Site Works
Robert Davidson
(Sandstone Press, 2011); pbk, £7.99
“On a wind lashed coast in the far north a group of men assemble on a construction site. The Ness and Struie Drainage Project will dominate their lives for the next few months as they toil through the daylight hours and into the night, endure hardship and conflict and –mostly- survive.” So begins the blurb for Site Works, a book which will suck the reader in as surely as the mud that cakes the hillside where the construction work takes place. Site Works is, indeed, a most unusual and compelling read.
Before turning to writing, Robert Davidson, founder and editor of Sandstone Press, was a civil engineer, and Site Works is a tribute to the unsung working man, obliged to labour outside in all weathers for very little reward. Here is a world where cost-cutting and number crunching threaten to make craftsmanship and pride a thing of the past; the land of “no-respect” where decency is devalued and lives put at risk by endless corner-cutting.
Davidson has a poet’s touch when it comes to description. In his hands, the construction site takes on a life of its own, defining the characters of the men who try to shape it. The tunnellers, for example, are described as the strongest of men: “It’s a tightness they have, especially across the shoulders and the front of the chest and in the thighs. It seems to hold them together. And they come as a type; don’t speak much. It’s the noise. Tunnelling doesn’t lend itself to conversation, so they hold their thoughts in.”
The author gives us a real insight into the thoughts of not just the tunnellers, but the managers, builders, plant drivers and labourers who make up the work force. These are men who have issues with (ex)wives, alcohol, old age; who try to be good fathers and good friends; who fight the weather, the daylight and each other, while existing in a constant state of anxiety threatened as they are with the possibility of injury or of being made unemployed in the near future.
The large cast of characters does, at times, become confusing. Although the narrative structure is cleverly book-ended by an unnamed ‘master builder’ who utters wise words in the first person, the remainder of the novel is written in the third person. Each chapter loosely assigned to an individual: the crane driver, the trainee engineer, the Agent and so on. At times, the narrative seems to struggle under the sheer weight of numbers. Davidson offers us some complex and intriguing personalities only to whisk them away as others jump in to claim our attention. That said, the drainage project is a group effort, so this is perhaps unavoidable.
Some criticism has been levelled at the way the techinical jargon hinders the narrative flow , but in a story such as this it would be counterintuitive to separate the men from their work.
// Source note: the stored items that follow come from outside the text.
2-methylcitrate cycle I in an organism or community that the file does not name
Subsystem of metaCycRxns (SysBioChalmers/RAVEN), a genome-scale metabolic model of an organism or community that the file does not name. It holds 5 reactions.

reaction | equation | compartment | EC | gene rule | PMID
(2S,3R)-3-Hydroxybutane-1,2,3-tricarboxylate pyruvate-lyase | Methylisocitrate <-> Pyruvate + Succinate | several | 4.1.3.30 | - | -
Propanoate:CoA ligase (AMP-forming) | ATP + CoA + Propionate -> AMP + PPi + Propionyl-CoA | several | 6.2.1.17 | - | -
2-methylcitrate oxaloacetate-lyase | Oxaloacetate + Propionyl-CoA + H2O <-> CoA + (1S,2S)-2-hydroxy-1-methylpropane-1,2,3-tricarboxylate + H+ | several | 2.3.3.5 | - | -
(2S,3S)-2-hydroxybutane-1,2,3-tricarboxylate hydro-lyase [(Z)-but-2-ene-1,2,3-tricarboxylate-forming] | (1S,2S)-2-hydroxy-1-methylpropane-1,2,3-tricarboxylate <-> cis-2-Methylaconitate + H2O | several | 4.2.1.79 | - | -
(2S,3R)-3-Hydroxybutane-1,2,3-tricarboxylate hydro-lyase | Methylisocitrate <-> cis-2-Methylaconitate + H2O | several | 4.2.1.99 | - | -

These are men defined by their skills, and even if the reader doesn’t know a cofferdam from a wayleave, it’s not important. The author has painstakingly constructed, or rather re-constructed, a world with which few of us are familiar, or usually care about. It is a revealing insight into what it takes to maintain the infrastructure that we take for granted. The last word goes to the Master Builder: “Wet clay climbs your legs and drops into your wellies. Turn your socks down over the tops and they get clarted with mud. I have bald rings round my calves where it rubs. My feet are filthy all the time. Wellies with steel toe caps freeze your toes and the steel cuts in when you walk. The teachers and the office workers don’t know.”